MNXR204875: reaction in the MetaNetX namespace

Reaction: 2 D-glucopyranose 1-phosphate (MNXM1364212) + H2O (WATER) = maltose + 2 phosphate (MNXM9)
Mass and charge balanced.
Compounds:
- D-glucopyranose 1-phosphate (MNXM1364212; chebi:57629), C6H11O9P, charge -2, SMILES O=P([O-])([O-])OC1O[C@H](CO)[C@@H](O)[C@H](O)[C@H]1O
- H2O (WATER; mnx:WATER), H2O, charge 0, SMILES [H]O[H]
- maltose (named as in the source reaction)
- phosphate (MNXM9; chebi:43474), HO4P, charge -2, SMILES [H]OP(=O)([O-])[O-]

The same reaction in each source database:
- VMH G1PGTi: 2 hydrogenphosphate + Maltose => Water + 2 D-Glucose 1-phosphate
adenine glycosylase
EC 3.2.2.31
Class: Hydrolases > Glycosylases > Hydrolysing N-glycosyl compounds
Systematic name: adenine-DNA deoxyribohydrolase (adenine-releasing)
Also called: mutY (gene name); A/G-specific adenine glycosylase

## Reaction
  Hydrolyses free adenine bases from 7,8-dihydro-8-oxoguanine:adenine mismatched double-stranded DNA, leaving an apurinic site.

## Comment
  The enzyme serves as a mismatch repair enzyme that works to correct 7,8-dihydro-8-oxoguanine:adenine mispairs that arise in DNA when error-prone synthesis occurs past 7,8-dihydro-8-oxoguanine (GO) lesions in DNA. The enzyme excises the adenine of the mispair, producing an apurinic site sensitive to AP endonuclease activity. After removing the undamaged adenine the enzyme remains bound to the site to prevent EC 3.2.2.23 (MutM) from removing the GO lesion, which could lead to a double strand break. In vitro the enzyme is also active with adenine:guanine, adenine:cytosine, and adenine:7,8-dihydro-8-oxoadenine (AO) mispairs, removing the adenine in all cases.

## Orthologs
  A/G-specific adenine glycosylase (mutY, K03575): human MUTYH; Arabidopsis AT4G12740; E. coli mutY

## History
  EC 3.2.2.31 created 2018
Reaction: H2O + Arg-Gly-Asp <-> Arginine + Glycyl-L-aspartate (SABIO-RK)

Solanum lycopersicum: leucyl aminopeptidase (EC 3.4.11.1), LAPA1 (Q10712). Source: Specificity of the wound-induced leucine aminopeptidase (LAP-A) of tomato activity on dipeptide and tripeptide substrates (PMID 10672029).
  - Arg-Gly-Asp + H2O => Glycyl-L-aspartate + Arginine; activated by Mn2+; rate law Michaelis-Menten; recombinant; pH 9.2, 37 °C; concentration(Arg-Gly-Asp) 0.0005 to 0.008 M, concentration(Mn2+) 0.005 M, kcat 63.02 s^-1, Vmax 0.001075 ± 9e-05 mol s^-1 g^-1, Km(Arg-Gly-Asp) 0.0033 ± 0.0009 M
NPBWR2: pathway-derived functional interactions
Reactome functional interaction network. Organism: Homo sapiens.

- NPBWR2 is functionally linked, without direction, to [same complex, shared input] GNAI1, GNAI2, GNAI3, GNAT3, GNB1, GNG2, NPB, NPW.
- NPBWR2 is inhibited by (-) [inhibition] GPSM1, GPSM3.
Reaction: 1-16:0-2-lysophosphatidylcholine (MNXM1091649) + (4Z,7Z,10Z,13Z,16Z,19Z)-docosahexaenoyl-CoA (MNXM1104405) = Phosphatidylcholine(16:0/22:6(4Z,7Z,10Z,13Z,16Z,19Z)) (MNXM1093731) + CoA (MNXM727276)
Not balanced or not checked.

The same reaction in each source database:
- BiGG: Coenzyme A + Phosphatidylcholine(16:0/22:6(4Z,7Z,10Z,13Z,16Z,19Z)) = Cervonyl coenzyme A + 1-16:0-2-lysophosphatidylcholine

Names: 2-lysophosphatidylcholine O-acyl transferase (16:0/22:6(4Z,7Z,10Z,13Z,16Z,19Z))

Source identifiers: BiGG LPCAT_PALM_DHA_sn2_c
MetaNetX MNXR159316
Kinetic measurements of one enzymatic reaction
Streptococcus pyogenes: streptopain (EC 3.4.22.10), speB (P0C0J0). Source: Autocatalytic processing of the streptococcal cysteine protease zymogen: processing mechanism and characterization of the autoproteolytic cleavage sites (PMID 10429198).
  forward direction; rate law Michaelis-Menten; recombinant; pH 7, 25 °C; kcat 0.042 s^-1, kcat/Km(Benzyloxycarbonyl-val-arg-4-methylcoumarin-7-ylamide) 220 M^-1 s^-1, Km(Benzyloxycarbonyl-val-arg-4-methylcoumarin-7-ylamide) 0.000193 M
  forward direction; rate law Michaelis-Menten; recombinant; pH 7, 25 °C; kcat 0.0027 s^-1, kcat/Km(Benzyloxycarbonyl-val-arg-4-methylcoumarin-7-ylamide) 18 M^-1 s^-1, Km(Benzyloxycarbonyl-val-arg-4-methylcoumarin-7-ylamide) 0.000149 M

Reaction: Benzyloxycarbonyl-val-arg-4-methylcoumarin-7-ylamide + H2O <-> Unknown (SABIO-RK)
Pathway figure: Computational structure prediction provides a plausible mechanism for electron transfer by the outer membrane protein Cyc2 from Acidithiobacillus ferrooxidans
Paper: Computational structure prediction provides a plausible mechanism for electron transfer by the outer membrane protein Cyc2 from Acidithiobacillus ferrooxidans . Virginia Jiang, et al. Protein Sci. 2021 Aug;30(8):1640-1652. PMC8284587, F1

Caption: Overview of metal oxidation by Acidithiobacillus ferrooxidans. (a). Overview of A. ferrooxidans metabolism when growing on ores containing sulfide minerals such as chalcopyrite (CuFeS2). The bacterium oxidizes iron and reduced sulfur compounds, resulting in the solubilization of copper or other commercially valuable metal targets. Carbon dioxide is fixed via the Calvin cycle to 3‐phosphoglycerate (PGA). (b). Diagram of the electron transfer pathway used for extracellular iron oxidation. Electrons are transferred from the extracellular matrix, through the outer membrane (Cyc2), the periplasmic space (Rus and Cyc1) to coxABCD in the inner membrane. This is a simplified model of the downhill electron transfer pathway, as other periplasmic proteins may also be involved in this process. Under some conditions, electron transfer can be reversed, and iron reduction can also occur
Morphological and metabolic characteristics of the EntAcro10 and EntAcro1 symbionts of attine fungus-growing ants
Reconstructing the functions of endosymbiotic Mollicutes in fungus-growing ants. Panagiotis Sapountzis, et al. eLife. 2018;7:e39209. PMC6245734, F2

(a) Schematic EntAcro10 cell with pink arrows representing KEGG pathway reconstructions based on intact genes coding for proteins metabolizing specific compounds and pink rectangles crossing the plasma membrane representing predicted transporter genes that import metabolites from the ant gut lumen where fungal biomass and imbibed fluids are digested (cf symbols next to the transporter rectangles). GlcNAc is present in fungal tissues () or plant material that may have been decomposed by the fungal cultivar, citrate and glucose/fructose are present in fruit juice and possibly plant sap that ants drink (; ), arginine is mainly provided by the ingested fungal tissues or juices from leaves and fruits (; ; ; ), and glycerol is commonly available in the cytoplasm of eukaryote cells (; ; ; ). Dotted lines between metabolic products represent intermediate genes and other metabolic products not shown. Arginine metabolism produces NH3, which will be excreted and help the bacteria survive the acidic conditions () to end up in the fecal droplets used to manure the ants fungus-garden. The bacterial cell shape and the estimated size (scale bars) were obtained using TEM data from a previous study (). (b) Schematic representation of the EntAcro1 cell with the functional KEGG pathway reconstructions and predicted transporters inferred from the EntAcro1 genome that are identical to EntAcro10 in panel ‘a’ as pink arrows. Unique additional pathways and transporters only found in EntAcro1 are drawn in green, and include the anaerobic citrate fermentation pathway, which produces acetate that can be taken up by ant cells, and the GlcNAc pathway that results in byproducts that can enter glycolysis in the bacterial cells.
# ribonucleoside-diphosphate reductase 2

Organism: Escherichia coli K-12

## Subunits
Ribonucleoside-diphosphate reductase 2 subunit alpha (nrdE, UniProt P39452), 2 copies, EC 1.17.4.1. Involved in oxidation-reduction process. Provides the precursors necessary for DNA synthesis. Catalyzes the biosynthesis of deoxyribonucleotides from the corresponding ribonucleotides. R1E contains the binding sites for both substrates and allosteric effectors and carries out the actual reduction of the ribonucleotide.
Ribonucleoside-diphosphate reductase 2 subunit beta (nrdF, UniProt P37146), 2 copies, EC 1.17.4.1. Involved in oxidoreductase activity. Provides the precursors necessary for DNA synthesis. Catalyzes the biosynthesis of deoxyribonucleotides from the corresponding ribonucleotides. R2F contains the tyrosyl radical required for catalysis.

## Reactions catalysed
Guanosine diphosphate + a reduced NrdH glutaredoxin-like protein => Water + an oxidized NrdH glutaredoxin-like protein + dGDP
Adenosine diphosphate + a reduced NrdH glutaredoxin-like protein => an oxidized NrdH glutaredoxin-like protein + Water + dADP
CDP + a reduced NrdH glutaredoxin-like protein => Water + dCDP + an oxidized NrdH glutaredoxin-like protein
# Norajmaline
KEGG compound C11810

Properties:
* Formula: C19H24N2O2
* Exact mass: 312.1838
* Mol weight: 312.41

Reactions:
* 17-O-Acetylnorajmaline + H2O <=> Norajmaline + Acetate (R05880, EC 3.1.1.80)
* Norajmaline + S-Adenosyl-L-methionine <=> Ajmaline + S-Adenosyl-L-homocysteine (R05881, EC 2.1.1.392, 2.1.1.-)

Pathways:
* Indole alkaloid biosynthesis (map00901)
* Metabolic pathways (map01100)
* Biosynthesis of secondary metabolites (map01110)

Modules:
* Ajmaline biosynthesis, geissoschizine => ajmaline (M00979)

Classification:
* Phytochemical compounds > Alkaloids > Alkaloids derived from tryptophan and anthranilic acid > Indole alkaloids

Cross-references:
* PubChem: 13974
* ChEBI: 7621
* KNApSAcK: C00024277
* J-GLOBAL: J1.781.738H
Relations of Homo sapiens dTDP-L-rhamnose in Recon X, through Pathway Commons
These relations were computed from reaction records, so a cited paper may support only one of the underlying steps.

dTDP-L-rhamnose is produced from dTDP-4-dehydro-6-deoxy-alpha-D-glucose(2-) [PMID 9893952].
# Megaphone
KEGG compound C10690

Properties:
  Formula: C22H30O6
  Exact mass: 390.2042
  Mol weight: 390.47

Classification:
  Phytochemical compounds > Phenylpropanoids > Lignans > Neolignans

Cross-references:
  CAS: 64332-37-2
  PubChem: 12873
  KNApSAcK: C00000588
  NIKKAJI: J19.515D
Regulated operon: yhaZ
Organism: Bacillus subtilis 168
Source: DBTBS 4.1

Genes
Genes Synonyms Direction Genome position Function COG ID
yhaZ
- 1055143..1056216 COG4335L

Operon evidence: Genome analysis; downstream gene is on the opposite strand
Reference: Au N, et al. (2005)

Promoters

Binding factor Regulation Location Absolute position Binding seq.(cis-element) Experimental evidence
LexA Negative ND 1056250..1056273 GATCCAGAACGTACATTCCCATAC Au N, et al. (2005): GS AR DB

Terminator

Terminator sequence Absolute position Position from stop codon Free energy [kcal/mol] Downstream of
TGCTGAGTGAATAAAAAATCCCTTCTTATCCAAGAAGGGATTTTGCTTATTAGCC
                  >>>>>>>>>    <<<<<<<<<
1055109..1055130
13..34
-14.7
yhaZ
MNXR195951: reaction in the MetaNetX namespace

Reaction: dihydro-nogalonic acid methyl ester (MNXM11367) = methyl nogalonate (MNXM1370098)
Not balanced or not checked.
Compounds:
- dihydro-nogalonic acid methyl ester (MNXM11367; chebi:31486), C21H18O8, charge 0, SMILES COC(=O)CC1=CC2=C(C(=O)C3=C(O)C=CC=C3C2=O)C(O)=C1C(=O)CC(C)O
- methyl nogalonate (MNXM1370098; chebi:84345), C21H15O8, charge -1, SMILES COC(=O)CC1=CC2=C(C(=O)C3=C([O-])C=CC=C3C2=O)C(O)=C1C(=O)CC(C)=O

The same reaction in each source database:
- KEGG R06678: Methyl nogalonate <=> Dihydro-NAME
enabled by sp1 Drer
Organism: Danio rerio
Type: Gene Ontology causal activity model
Gene products: sp1

Activities:
1. double-stranded DNA binding, enabled by sp1 [PMID 21040790]
2. DNA-binding transcription factor activity, enabled by sp1 [PMID 21040790]
Curated chemical-gene interactions, Comparative Toxicogenomics Database (part 24 of 27)
Organism: Mus musculus

- [the compound deficiency co-treated with Choline deficiency co-treated with Folic Acid deficiency] results in increased methylation of TLE1 gene (PMID 20938992)
- [the compound deficiency co-treated with Choline deficiency co-treated with Folic Acid deficiency] results in increased methylation of TLN1 gene (PMID 20938992)
- [the compound deficiency co-treated with Choline deficiency co-treated with Folic Acid deficiency] results in increased expression of TLNRD1 mRNA (PMID 20938992)
- [the compound deficiency co-treated with Choline deficiency co-treated with Folic Acid deficiency] results in increased methylation of TLNRD1 gene (PMID 20938992)
- [the compound deficiency co-treated with Choline deficiency co-treated with Folic Acid deficiency] results in increased expression of TLR1 mRNA (PMID 20938992)
- [the compound deficiency co-treated with Choline deficiency co-treated with Folic Acid deficiency] results in increased expression of TLR4 mRNA (PMID 20938992)
- [the compound deficiency co-treated with Choline deficiency] results in increased expression of TLR4 protein (PMID 22915297)
- Quercetin inhibits the reaction [[the compound deficiency co-treated with Choline deficiency] results in increased expression of TLR4 protein] (PMID 22915297)
- [the compound deficiency co-treated with Choline deficiency co-treated with Folic Acid deficiency] results in increased expression of TLR6 mRNA (PMID 20938992)
- [the compound deficiency co-treated with Choline deficiency co-treated with Folic Acid deficiency] results in increased expression of TLR7 mRNA (PMID 20938992)
- [the compound deficiency co-treated with Choline deficiency co-treated with Folic Acid deficiency] results in increased methylation of TLX1 gene (PMID 20938992)
- [the compound deficiency co-treated with Choline deficiency co-treated with Folic Acid deficiency] results in decreased methylation of TLX2 gene (PMID 20938992)
- [the compound deficiency co-treated with Choline deficiency co-treated with Folic Acid deficiency] results in decreased methylation of TM2D1 gene (PMID 20938992)
- [the compound deficiency co-treated with Choline deficiency co-treated with Folic Acid deficiency] results in increased expression of TM4SF4 mRNA (PMID 20938992)
- [the compound deficiency co-treated with Choline deficiency co-treated with Folic Acid deficiency] results in decreased methylation of and results in increased expression of TM6SF1 (PMID 20938992)
Regulator: ZNF132 (zinc finger protein 132)
Species: Homo sapiens
Database: CollecTRI2
Regulator class: DNA-binding transcription factor
Content: signed links from curated resources and from text mining of abstracts (ExTRI2); counts in brackets are statements of an increase or a decrease

Repressed targets (1):
- PLAG1 (PLAG1 zinc finger): ExTRI2; PMID 21445975
Organism: Homo sapiens
Source: HPMR, subsubclass

Members (16):
- ACKR1, AVPR1A, AVPR1B, AVPR2, GPBAR1, GPER1, GPR139, GPR150, GPR151, GPR160, GPR182, GPR88, NPSR1, OXTR, P2RY8, TPRA1

Category: Vasopressin/oxytocin
Canonical and alternative pathways for NFKB activation
Antioxidant and anti-inflammatory effects of zinc. Zinc-dependent NF-κB signaling. Magdalena Jarosz, et al. Inflammopharmacology. 2017;25(1):11-24. PMC5306179, Fig. 1

Canonical and alternative pathways for NF-κB activation. The canonical pathway is dependent on activation of IKKβ and is triggered mainly by proinflammatory cytokines, such as tumor necrosis factor-α (TNFα) and interleukin-1 (IL-1), bacterial lipopolysaccharides (LPS), growth factors, and antigens. Activation of this pathway regulates expression of proinflammatory and cell survival genes. The alternative NF-κB pathway is activated by lymphotoxin β (LTβ), CD40 ligand, and B-cell activating factor (BAFF) and results in the activation of IKKα by the NF-κB-inducing kinase (NIK), followed by phosphorylation of the p100 NF-κB subunit by IKKα. Activation of the alternative pathway regulates genes required for lymphoid organogenesis and B-cell activation

Possible Homo sapiens genes, matched automatically to the figure's text: TNF, DAP, BCR, REL, RELB
Activation, Tissue resident cells (Kuppfer cells) leads to Increase, proinflammatory mediators (TNFalpha)
Key event relationship 1832, AOP-Wiki
Upstream event: Activation, Tissue resident cells (Kuppfer cells)
Downstream event: Increase, proinflammatory mediators (TNFalpha)

Part of:
- IKK complex inhibition leading to liver injury (AOP 278)
Amcenestrant (JAN/USAN/INN)
KEGG drug D12145

[Properties]
Formula: C31H30Cl2FNO3
Exact mass: 553.1587
Mol weight: 554.47

[Efficacy]
Antineoplastic, Selective estrogen receptor downregulator

[Targets]
NR3A1 (ESR1)

[Pathways of the targets]
Estrogen signaling pathway (hsa04915)
Pathways in cancer (hsa05200)

[Classification]
Target-based classification of drugs > Nuclear receptors > Estrogen like receptors > Estrogen receptor > NR3A1 (ESR1)

[Comment]
Selective estrogen receptor downregulator (SERD)
Treatment of breast cancer

[Cross-references]
CAS: 2114339-57-8
PubChem: 497620558
PDB-CCD: L5B[PDBj]
A compound

Properties
* Formula: C21H27NO
* Exact mass: 309.2093
* Mol weight: 309.44

Name of this compound: Diphenidol
KEGG compound C06961

Comment
* Same as: D03858

Cross-references
* CAS: 972-02-1
* PubChem: 9175
* ChEBI: 4638
* NIKKAJI: J7.202H
Worldwide hotspots and trends in stem cell therapy for kidney disease in the last decade: a bibliometric and visualization analysis from 2015 to 2024
Worldwide hotspots and trends in stem cell therapy for kidney disease in the last decade: a bibliometric and visualization analysis from 2015 to 2024. Shengchun Liao, et al. Front Immunol. 2025;16(NA). PMC12318756, F10

EVs ameliorate diabetic kidney disease via inhibition of the TLR4/NF-κB signaling pathway
GW 7647
Gallus gallus, Comparative Toxicogenomics Database, MeSH C453899

GW 7647 results in increased expression of mRNA:
- ACAA1, ACOX1, CPT1A, CYP4B1, EHHADH (PMID 22465071)

GW 7647 results in decreased expression of mRNA:
- FABP1 (PMID 22465071)
MNXR202365: reaction in the MetaNetX namespace

Reaction: NADH + H(+) + dihydroxyacetone + NH4(+) = serinol + NAD(+) + H2O
Mass and charge balanced.
Compounds:
- NADH (MNXM10; chebi:57945), C21H27N7O14P2, charge -2, SMILES NC(=O)C1=CN([C@@H]2O[C@H](COP(=O)([O-])OP(=O)([O-])OC[C@H]3O[C@@H](N4C=NC5=C4N=CN=C5N)[C@H](O)[C@@H]3O)[C@@H](O)[C@H]2O)C=CC1
- H(+) (MNXM1; mnx:PROTON), H, charge 1, SMILES [H+]
- dihydroxyacetone (MNXM460; chebi:16016), C3H6O3, charge 0, SMILES O=C(CO)CO
- NH4(+) (MNXM729302; chebi:28938), H4N, charge 1, SMILES [H][N+]([H])([H])[H]
- serinol (MNXM21729; chebi:194490), C3H10NO2, charge 1, SMILES [NH3+]C(CO)CO
- NAD(+) (MNXM8; chebi:57540), C21H26N7O14P2, charge -1, SMILES NC(=O)C1=CC=C[N+]([C@@H]2O[C@H](COP(=O)([O-])OP(=O)([O-])OC[C@H]3O[C@@H](N4C=NC5=C4N=CN=C5N)[C@H](O)[C@@H]3O)[C@@H](O)[C@H]2O)=C1
- H2O (WATER; mnx:WATER), H2O, charge 0, SMILES [H]O[H]

The same reaction in each source database:
- Rhea 75915: serinol + NAD(+) + H2O = dihydroxyacetone + NH4(+) + NADH + H(+)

....

=== REQUIREMENT ===
Where the listing above reaches the line that contains "Reaction: Benzyloxycarbonyl-val-arg-4-methylcoumarin-7-ylamide +", start retyping, and finish with the line that contains "Pathway figure: Computational"; reproduce those lines exactly and no others.

=== RESPONSE ===
Reaction: Benzyloxycarbonyl-val-arg-4-methylcoumarin-7-ylamide + H2O <-> Unknown (SABIO-RK)
Pathway figure: Computational structure prediction provides a plausible mechanism for electron transfer by the outer membrane protein Cyc2 from Acidithiobacillus ferrooxidans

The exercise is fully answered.